Source: Rummagene, which extracts columns of genes from supplementary tables. Genes are given as human symbols even where the study used another organism, and not in the table's order.

Genes (1277): LDB2, SLC4A2, PELI1, RELB, UBALD2, OSER1, ADPRS, KLHL24, ARL8A, PES1, KDM7A, CALCOCO1, SRSF11, FOSB, SMAD7, TIMP1, EZH2, INF2, RCAN1, TRIP10, LTBP3, SLC39A13, PPP4R3A, PPP1R18, NCS1, CLASRP, HPCAL1, RPS18, TCEAL9, SIRAL2, GGA3, YES1, SERTAD1, ZMIZ1, PDGFB, MTHFD1L, YEATS2, NECAP2, MED12, CLUH, PRCC, LACTB, MAP4K4, STC2, DENND4B, DKK1, SMARCC1, ADAMTS18, DOCK4, BUD23, IPO7, KIF1C, STX1A, AFAP1, MGP, RAF1, ZNF513, NRBP1, R3HDM4, SLC39A14, IRF2BPL, NSMF, AMPD2, UBC, WAPL, UBXN1, YJU2B, CAPN2, AUP1, SEC24B, RND3, LAMTOR5, BTN2A1, RHOJ, DEDD, SOX4, WASL, BCAR3, RNF4, TAF1D, IMPDH1, CTTN, SNX9, ALDOA, ZNF581, WDR26, VASP, NPIPA9, EIF2A, RPL15, RAPGEF1, PDLIM4, MAX, PALM, KDM6B, MTMR6, AP2A2, CCL2, PLCG1, GRAMD1A, CCAR2, FBXW11, RAP1A, SEC14L1, TNFAIP1, GNL2, SSU72, INHBA, SLC35F2, RC3H2, NXT1, PMP22, RING1, MBNL2, TNIP1, HIPK3, DENND5A, PCBP2, PXN, CXCL2, EFNA1, PDCD6IP, RAB8B, SLC25A32, BTG3, BMP2, CDC16, SGK1, SIGIRR, RAC1, LIMS1, WDR13, CLIC1, EIF4A2, STAT6, DDAH2, ANKRD37, UBXN6, VCAM1, JAG1, ZFP36, PTK2, NFKBIB, ARF6, FOXP4, SOCS3, FADS3, SDCBP, PVR, RARA, CDV3, TNIP2, NARF, CIC, KPNA4, ABR, PRPF39, PPP1R15B, FGFR1OP2, POGZ, SIRT1, EIF5B, PFKL, MTMR12, HMGA1, SPIRE1, SACS, CCDC9, TPR, HSD17B14, YBX3, RNPS1, EIF3B, GPRC5A, TYK2, HILPDA, RNF126, ADGRG1, DNM2, CCN1, TNFRSF12A, LRIG3, RPS6KA4, NCBP3, PNPLA6, NRBF2, FOXP1, ACBD3, AP5Z1, PGGHG, CDK10, PTPRK, ASXL1, B4GALT1, MAF1, ADAM17, TBX18, ENO1, CERK, PKIG, RAPGEF2, CDK17, CCDC50, RGL2, SERINC1, TAX1BP1, BMPR2, OPTN, MCRIP1, DAXX, CORO1C, EHD4, TANK, SDC4, YRDC, SMS, FST, DENND3, KMT2E, GPR176, LUC7L, PGAM1, ANTXR2, SLC25A6, CLK2, TMEM259, BTG1, VMP1, TNFRSF10B, BCOR, TSC22D4, RIC8A, ATP6V0B, TCIRG1, UIMC1, ENO2, PDE8A, MARS1, CYP1A1, VEGFC, ELL2, UBAP1, PTPRB, DUSP14, TRAK1, DUSP6, AKAP12, DNMBP, CAB39, APH1A, SLC12A7, WASF1, SEPTIN11, ACADVL, ABL1, CDC34, SASH1, ZBTB40, VPS51, ARFGEF2, ATP6V1D, WBP2, DLST, MYO9B, PIEZO1, PPP4R2, KLHDC3, CTNNB1, ZSWIM4, EGLN1, BOD1, WDR43, MAD2L1BP, WAC, TMEM132A, LOX, PPP1R13L, RUSC2, CHD2, BASP1, EHD1, MAP1S, ST3GAL6, FHL2, CELF1, TENT4A, DDX21, MYOF, AFF4, LMF2, FOXC2, AGRN, CMTM3, CD81, RAB35, NCOR2, WDR45B, HRAS, UBE2B, GRIPAP1, STAG2, ZMYND11, WDFY1, C11orf68, NAB2, BTBD6, ANP32B, AKIRIN2, BAZ1A, SLC3A2, SYMPK, PIM3, HOMER3, BCL7B, CMTM7, KLF4, BNIP3, ZSWIM6, ABI1, PTOV1, CLIP1, ETV6, BRI3, STRN4, PMEPA1, MED15, ACVR1B, GDI1, BLCAP, CD9, TAPBP, PDS5A, VEGFA, KITLG, OTUD4, BCL10, SP100, ANGPTL4, SCYL1, CDK7, NCK2, C2CD4B, PLEKHO1, PGF, CDC42EP5, CXCL3, ABCF1, ATXN2L, GOLGA4, GRINA, HPS1, NFIL3, SEMA6B, EIF3G, RPF1, CPNE1, CCNL2, TLE2, CDKN1A, SOX17, PHF1, ARAP3, SQSTM1, ARHGEF2, EOLA2, NECTIN2, PDXDC1, HK2, RNF41, DCBLD2, ARHGEF15, ARF1, PSAP, MAT2B, PABPN1, ZMIZ2, ZFR, KDM5C, LRRC42, RALA, BTF3, DLG4, FLT1, DHRS3, AFDN, MTMR2, UBE2G2, SIPA1, HDAC3, ARRDC2, PICALM, PCED1A, GATA6, NPDC1, SF3B1, BIRC2, LXN, H1-0, NRCAM, USP12, ZNF598, NFKB1, PPP2R5B, PDLIM7, MGAT4B, MAFF, SYF2, CTIF, DLGAP4, CD59, KDM5B, TP53BP2, FAM43A, TMEM120A, RPL4, SUN1, IGF2BP1, TACSTD2, SAT1, ITPR3, ZC3H11A, ACAP3, NFKB2, SRPK2, PLXNA3, UBE2O, BRD1, DCAF5, TCF4, PLEKHG5, SAT2, SAFB2, PHLDB1, WIPI2, PDGFA, KIAA2013, MPG, PCGF3, ATF3, DCUN1D5, SAP30, UPP1, HIVEP1, POLR2H, NPEPPS, CSNK1D, PNPLA2, FLNC, NET1, FYTTD1, DDIT4, SLC7A2, ERO1A, JUNB, PNISR, MAGI1, TINF2, NEK6, FAM219A, PGAP6, SBNO2, COX7A2L, HK1, METRNL, NR4A1, CDYL2, ITCH, TMUB1, IRAK2, INPPL1, ATG4B, ERG, TMEM184B, STAT3, TAMALIN, IL4R, TIAL1, ANKRD50, KLF7, PSME2, RPS13, TCF3, EGR1, UBA2, PDLIM5, IER2, CSNK1E, EIF3E, CARD19, DOCK6, RHEB, CEP170, GATAD2A, RAD23A, USP35, CTXN1, FBXW5, FABP4, CCNL1, H3-3B, MYL6B, SNN, ATOSB, MTA1, LYPLA2, SNX4, RASA1, CFLAR, ZNF207, SLC71A1, DYNC1I2, IRF6, GTPBP6, MIDEAS, S1PR1, MYC, RIT1, ROBO3, PACS1, OTUD5, NLRP1, ADAMTS10, ZC3H7B, RPL13, PKIA, SPAG9, RANGAP1, MRC2, KLF6, HIPK1, HNRNPH1, DYRK1B, BAZ2A, PUS7, DPYSL4, P4HA2, PLA2G4A, STUB1, UBALD1, PGM2L1, GARRE1, PLOD3, CNRIP1, USF2, P4HA1, FSTL3, PNP, DDX39B, CYSTM1, CD2AP, KLF3, RB1CC1, BCAR1, GNL3, FCGRT, POR, RFTN1, PATL1, PIM1, RELA, TXNDC5, EIF2S3, STAT5B, SNAI1, NR1H2, CDC37, ADAMTS1, CSF2RB, TRIP12, UBE2J2, ELOA, FNDC3B, ZBTB4, BYSL, FAM120A, PLXNA2, PELP1, SPSB1, FOSL1, TBCA, GOLGA8A, GPSM1, FNBP4, RBM22, MCM7, LRIG1, CRTC2, PPIL4, PAIP2, DDAH1, CSGALNACT2, EVA1B, CSNK2A2, REST, TCEAL4, UAP1L1, PAFAH1B1, CHIC2, RND1, DVL3, RASIP1, DMPK, SRSF4, SETD5, ADAM15, TBC1D9, ETS2, GUK1, COL5A2, CPOX, PTP4A1, DPP7, RIMKLB, HNRNPH3, RNF7, SNAPC1, HHEX, EIF3M, GNB2, FAAP100, NAV2, LONP1, PRRC2C, BHLHE40, ADSS2, FHOD1, HDGFL3, PGK1, BOK, SLC2A3, ESM1, LITAF, MAP1LC3A, RALY, TNFSF15, PXDC1, HIGD2A, HMGN3, RBCK1, SUPT5H, TRIM47, ANKRD10, TGFBR2, GBE1, EFHD2, BBC3, MARK4, PLPP3, CD99, GTPBP2, STARD3NL, HDAC7, REPIN1, MARCHF5, MYO10, ZNF358, DAPK3, WSB2, GAS6, SF3B2, KAT2A, TMEM69, GPBP1L1, ARHGAP31, PUM1, UBR4, CAMK2N1, ATP13A3, PRPF40A, MEX3A, RAD23B, FEZ2, TCF12, TSSC4, DYNC1LI2, VAPA, ENTR1, UHRF2, EMD, CEACAM19, DHX40, SGSM2, TSPAN3, SSH1, CMTM8, EMP1, MAP2K3, LRRFIP2, DEF8, UBR5, TOX4, MYO1E, TOMM34, HLA-E, QKI, ARPC4, DDIT3, GPI, GNB1, YARS1, TNFRSF25, HES4, FAM50A, SMAD3, RAB18, DELE1, VDAC2, GOLGA2, ESAM, FBLIM1, SF1, LAMA5, SNAPC4, CDH24, TNPO2, ZPR1, STK25, BNIP3L, LTBP4, RHBDF1, TARS1, PRKCD, PPP1R3B, AXL, MMP10, FNBP1, SHKBP1, ZDHHC7, KIAA1191, BCL3, JMJD1C, WBP4, RASSF1, MAP3K11, YPEL5, MTSS1, POFUT2, VPS28, PPRC1, PFKFB3, PEA15, GIT1, CAPRIN2, TNFAIP2, SARS1, PITPNB, NOCT, GNAS, YAP1, HGS, MAP4K5, ARHGAP17, CLK1, RAB15, MYO1C, POLG, PUM2, SLC2A6, ZNF618, SHANK3, MICA, DUSP3, PLEC, CDK9, BCL6B, ULK1, STARD4, CDC42EP2, RBM25, HLA-A, RP2, AIMP1, MAPKAPK2, RRP1, SBDS, LHFPL2, PLOD2, BRPF3, PDHA1, SAMD4B, SLC17A9, MACO1, RASA3, CSK, RNF44, MOB2, CASC3, NFKBIZ, TBC1D8, PIP5K1C, SPNS2, FAM107B, JUN, PSME4, MSL3, B2M, AKAP17A, TMBIM1, RPL14, SOX7, SH3GLB2, SH2B3, TXNRD1, GLRX3, CREB3L2, SFXN3, UXT, NCOA7, RSPO3, CIZ1, TRABD, CTNNA1, NDEL1, LYPD1, USP10, NOAZFP, TGFB1I1, ATN1, PPP4R1, IST1, GOLPH3, PIH1D1, LAMA4, TIPE3, RIPOR1, ETS1, PPP2CB, GTPBP4, PLCB3, IER3, CALD1, PCBP1, ANO6, ARFGAP1, COL6A2, ARRDC3, TGFB2, TNFRSF1A, F3, COQ10B, VEGFB, KANK1, ANKRD28, MAFG, PTMS, COPS2, PRR14, MAP7D1, CDC42EP1, TRIM37, CXCL8, KIF13A, NR3C1, PHLDA2, IL32, PTX3, NEDD9, MSANTD3, MAPK1IP1L, MICALL1, RPS20, EEF1A2, DAZAP1, RAB11FIP3, GNG5, CUL4A, UBE2E1, SSBP4, RRAS2, TRIP6, LATS2, RBM39, CCDC85B, FRMD4B, SHMT2, PRXL2B, HMOX1, NUMB, IVNS1ABP, NFATC4, SERPINE1, NDRG1, OGFR, CPSF1, CD63, UCK2, CNPPD1, RAI14, NFATC1, SYNJ2, NAP1L1, WWC3, CENPT, TNFAIP3, STK38L, HNRNPL, BCKDK, UBE2R2, PTGS1, CNN3, AKAP8, ARLN, PTGIS, MEF2D, ATP2B1, PPFIBP1, CARD11, FTH1, CAMLG, GATAD2B, DLC1, FOS, ITGAV, NELFE, MEF2A, EIF4B, IL6, SMTN, IFNGR1, ATF5, ICAM1, JUND, CAST, PLAUR, SPOCD1, RBM5, SH3GL1, ARSJ, MOB3A, FEM1B, SLC7A11, ZEB1, ZFAND5, CLDND1, CTTNBP2NL, WWTR1, ZFP36L1, CHMP1A, FCHSD2, ADM, BMP6, CGGBP1, ALKBH5, ZFAND3, EEF2, LENG8, LMBR1L, ACKR3, PPP1R14B, ANKZF1, TGFB1, HDGF, TCF25, DDX41, KDM2A, MUS81, SLC2A1, PTMA, ELF4, WDR75, TRIR, NLGN2, PNRC1, TPT1, SAMD1, C1orf122, ANKRD1, MRGBP, PGM2, TOR4A, OGA, ECPAS, RELL1, PLEKHM2, MCL1, FHL3, BRD4, DENND11, YY1, AKT3, EIF1B, SWAP70, MAP2K1, MAPK6, GRPEL1, CSRNP1, VIM, KBTBD2, RTCA, ABCC1, C20orf96, MACF1, TICAM1, RNF5, BPGM, TCERG1, VDAC1, EPB41L3, STING1, SMG5, MAFK, ARHGAP24, RANBP9, RASSF8, SEC24A, ITGA2, PRNP, LYL1, SLC25A39, CCSER2, WWC2, YPEL3, INTS11, GNL1, SDE2, MMS19, PEAR1, NAT9, MYO1D, RNF11, SAMD8, MCAM, ARL16, GLUL, RHOB, LRRFIP1, HIF1A, NELFCD, PLSCR4, NFKBIE, SELE, PLEKHG2, IGF2BP2, ZDHHC8, ATF4, SS18, SPATS2, POLR1D, SAV1, ADRM1, HLA-B, COLGALT1, MEDAG, TAB2, NIBAN2, ABL2, MEAF6, SAMD4A, ITSN2, CCAR1, TFPI2, PLPP4, BTBD19, SURF6, NTAN1, NFKBIA, LARS1, TES, CWC25, RNF122, SYNPO, GDF15, TTC9C, NADK, SPEN, USP25, MED10, JOSD1, HERC1, TRAF4, ZNF282, GLOD4, CHD3, STX2, POLDIP3, LMNA, SLC25A37, SIVA1, UTP4, SKIL, EGFL7, SGSM3, RAB13, BAG6, OXSR1, SERTAD3, CDK16, MTHFD2, MEX3D, JAK1, LDHA, SAP30BP, DDX56, MAPK8IP3, OGT, EXT1, VGLL4, PABPC4, CHMP1B, INSIG1, ZNFX1, WIZ, PLK3, KLF2, GNG5B, RAB7A, SELENOO, ILF3, RNF25, PHF10, FXR1, ZFP36L2, CDH5, ATP6V1B2, STX4, MAST4, ASAP1, CARS1, PMPCA, TMEM44, RNF145, MICAL2, ZYX, RAB32, RIPK2, MAPK11, SPHK1, NOP53, LZTS2, GARS1, RIN2, IL6ST, MYCT1, CCDC86, MAP1LC3B, MLXIP, HDGFL2, CXCL1, BCR, NXF1, FPGS, ACIN1, UBE2Z, ARID5A, PHC2, GPR4, PHRF1, XPNPEP1, GLUD1, PPP1R12C, CNOT12, DCBLD1, AGO2, ZBTB2, TMEM63B, MBNL1, NSFL1C, ITGA5, PLXNB2, LOXL2, KXD1, KDM3A, NDRG4, LSM14A, TMEM65, KMT5A, GID8, MAP2K2, GLA, UBTD1, DNAJC1, PPP2R2A, PALLD, GJA1, ATP6V1G1, SPRY2, ANKLE2, U2AF2, RPS2, HMGXB3, LBH, SIN3B, VEZF1, RAB5A, COPA, FOSL2, PKN1, BFAR, ARHGAP23, TFE3, RGS3, PRKD2, ARPC2, ATP5MJ, CLINT1, TNPO1, PWP1, NHERF2, ARHGAP21, EIF2S2, SLC6A8, CHTOP, ACSL4, RSL24D1, DRAP1, EIF1, TSR3, RASSF3, ACOT9, ELF1, SBF1, PODXL, MYBBP1A, INPP5K, H1-10, FNDC3A, PTGS2, RPL12, SS18L1, SLC6A6, MRPS2, USP7, PRPSAP1, MYADM, CSNK1G2, NUP62, FERMT2, GMIP, XPO6, RNF114, IFNGR2, ERRFI1, PDLIM1, DDX50, RSPRY1, ZSWIM8, RNF19B, LIMK2, RNF10, PPP1CB, TNKS2, NRG1, GADD45A, GNA13, CLCN7, SLK, AP3D1, TANC1, RIOK3, SLC7A1, DSTN, SLC16A3, FAM193B, NOL4L, PLS3, TRMT1, CHMP4B, CCNI, DVL1, HSF1, PPP1R15A, KLF10, PKN3, MAPK12, MICAL1, DUSP1, TRIO, FGFR1, SERPINE2, PRRC2A, ZBTB17, GABARAPL1, LTBR, SMURF2, NR1D2, CASP3, GAB2
Column: Table2.XLSX-WGCNA_Modules-Turquoise
Caption: Click here for additional data file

◇ ◇ ◇ ◇ ◇ ◇ ◇

Write out exactly the lines from the line with "Column: Table2.XLSX-WGCNA_Modules-Turquoise" to the close of the listing above, including both of those lines.

## ANSWER SPACE
Column: Table2.XLSX-WGCNA_Modules-Turquoise
Caption: Click here for additional data file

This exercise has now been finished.